Search the entries for the word "reactions". Copy every line that holds it.

*** Data records Section Begins ***

2702.489 (emmamglass/bacterialvaginosis_interactions): Peptidoglycan biosynthesis
Organism: Gardnerella vaginalis
8 reactions and 7 genes.
The model file names no subsystems; reactions are grouped by the subsystem or pathway that their identifiers have in BiGG, VMH, KEGG or MetaCyc.

- Bactoprenyl diphosphate + H2O -> Undecaprenylphosphate + Phosphate + 2 H+ in the cytosol. Undecaprenyl-diphosphate phosphohydrolase (EC 3.6.1.27), encoded by sgg:SGGBAA2069_c17470 or avc:NCTC10951_01946.
- UDPMurAc(oyl-L-Ala-D-gamma-Glu-L-Lys-D-Ala-D-Ala) + Undecaprenylphosphate <-> MurAc(oyl-L-Ala-D-gamma-Glu-L-Lys-D-Ala-D-Ala)-diphospho- undecaprenol + UMP in the cytosol. Udpmurac(Oyl-L-Ala-D-Gamma-Glu-L-Lys-D-Ala-D-Ala):Undecaprenyl-Phosphate Phospho-N-Acetylmuramoyl-Pentapeptide-Transferase (EC 2.7.8.13), encoded by gvh:HMPREF9231_1086.
- Undecaprenylphosphate + UDP-N-acetylmuramoyl-L-alanyl-D-glutamyl-6-carboxy-L-lysyl-D-alanyl- D-alanine <-> UMP + Undecaprenyl-diphospho-N-acetylmuramoyl-L-alanyl-D-glutamyl-meso-2-6-diaminopimeloyl-D-alanyl-D-alanine in the cytosol. Udp-N-Acetylmuramoyl-L-Alanyl-Gamma-D-Glutamyl-Meso-2,6-Diaminopimeloyl-D-Alanyl-D-Alanine:Undecaprenyl-Phosphate Phospho-N-Acetylmuramoyl-Pentapeptide-Transferase (EC 2.7.8.13), encoded by gvh:HMPREF9231_1086.
- Undecaprenyl-diphospho-N-acetylmuramoyl-L-alanyl-D-glutamyl-meso-2-6-diaminopimeloyl-D-alanyl-D-alanine + UDP-N-acetylglucosamine <-> Undecaprenyl-diphospho-N-acetylmuramoyl--N-acetylglucosamine-L-ala-D-glu-meso-2-6-diaminopimeloyl-D-ala-D-ala + UDP in the cytosol. Udp-N-Acetyl-D-Glucosamine:Undecaprenyl-Diphospho-N-Acetylmuramoyl-L-Alanyl-Gamma-D-Glutamyl-Meso-2,6-Diaminopimeloyl-D-Alanyl-D-Alanine 4-Beta-N-Acetylglucosaminlytransferase (EC 2.4.1.227), encoded by lxy:O159_16300 or gvh:HMPREF9231_1083.
- MurAc(oyl-L-Ala-D-gamma-Glu-L-Lys-D-Ala-D-Ala)-diphospho- undecaprenol + UDP-N-acetylglucosamine <-> Undecaprenyl-diphospho-N-acetylmuramoyl-(N-acetylglucosamine)-L-alanyl-gamma-D-glutamyl-L-lysyl-D-alanyl-D-alanine + UDP in the cytosol. Udp-N-Acetyl-D-Glucosamine:N-Acetyl-Alpha-D-Muramyl(Oyl-L-Ala-Gamma-D-Glu-L-Lys-D-Ala-D-Ala)-Diphosphoundecaprenol 4-Beta-N-Acetylglucosaminlytransferase (EC 2.4.1.227), encoded by lxy:O159_16300 or gvh:HMPREF9231_1083.
- UDP-N-acetylmuramoyl-L-alanyl-D-glutamyl-L-lysine + ATP + Ala-Ala <-> UDP-N-acetylmuramoyl-L-alanyl-D-glutamyl-L-lysyl-D-alanyl-D-alanine + ADP + Phosphate + H+ in the cytosol. Udp-N-Acetylmuramoyl-L-Alanyl-D-Glutamyl-L-Lysine:Alanyl-D-Alanine Ligase (Adp-Forming) (EC 6.3.2.10), encoded by gvh:HMPREF9231_1087 or slac:SKTS_14590.
- ATP + L-Lysine + UDP-N-acetylmuramoyl-L-alanyl-D-glutamate -> UDP-N-acetylmuramoyl-L-alanyl-gamma-D-glutamyl-L-lysine + ADP + Phosphate + H+ in the cytosol. UDP-N-acetylmuramoyl-L-alanyl-D-glutamate:L-lysine ligase (EC 6.3.2.7), no gene assigned.
- ATP + Ala-Ala + UDP-N-acetylmuramoyl-L-alanyl-gamma-D-glutamyl-L-lysine -> UDPMurAc(oyl-L-Ala-D-gamma-Glu-L-Lys-D-Ala-D-Ala) + ADP + Phosphate + H+ in the cytosol. UDP-N-acetylmuramoyl-L-alanyl-D-glutamyl-L-lysine:alanyl-D-alanine (EC 6.3.2.10), no gene assigned.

*** Data records Section Ends ***

** Final answer **
8 reactions and 7 genes.
The model file names no subsystems; reactions are grouped by the subsystem or pathway that their identifiers have in BiGG, VMH, KEGG or MetaCyc.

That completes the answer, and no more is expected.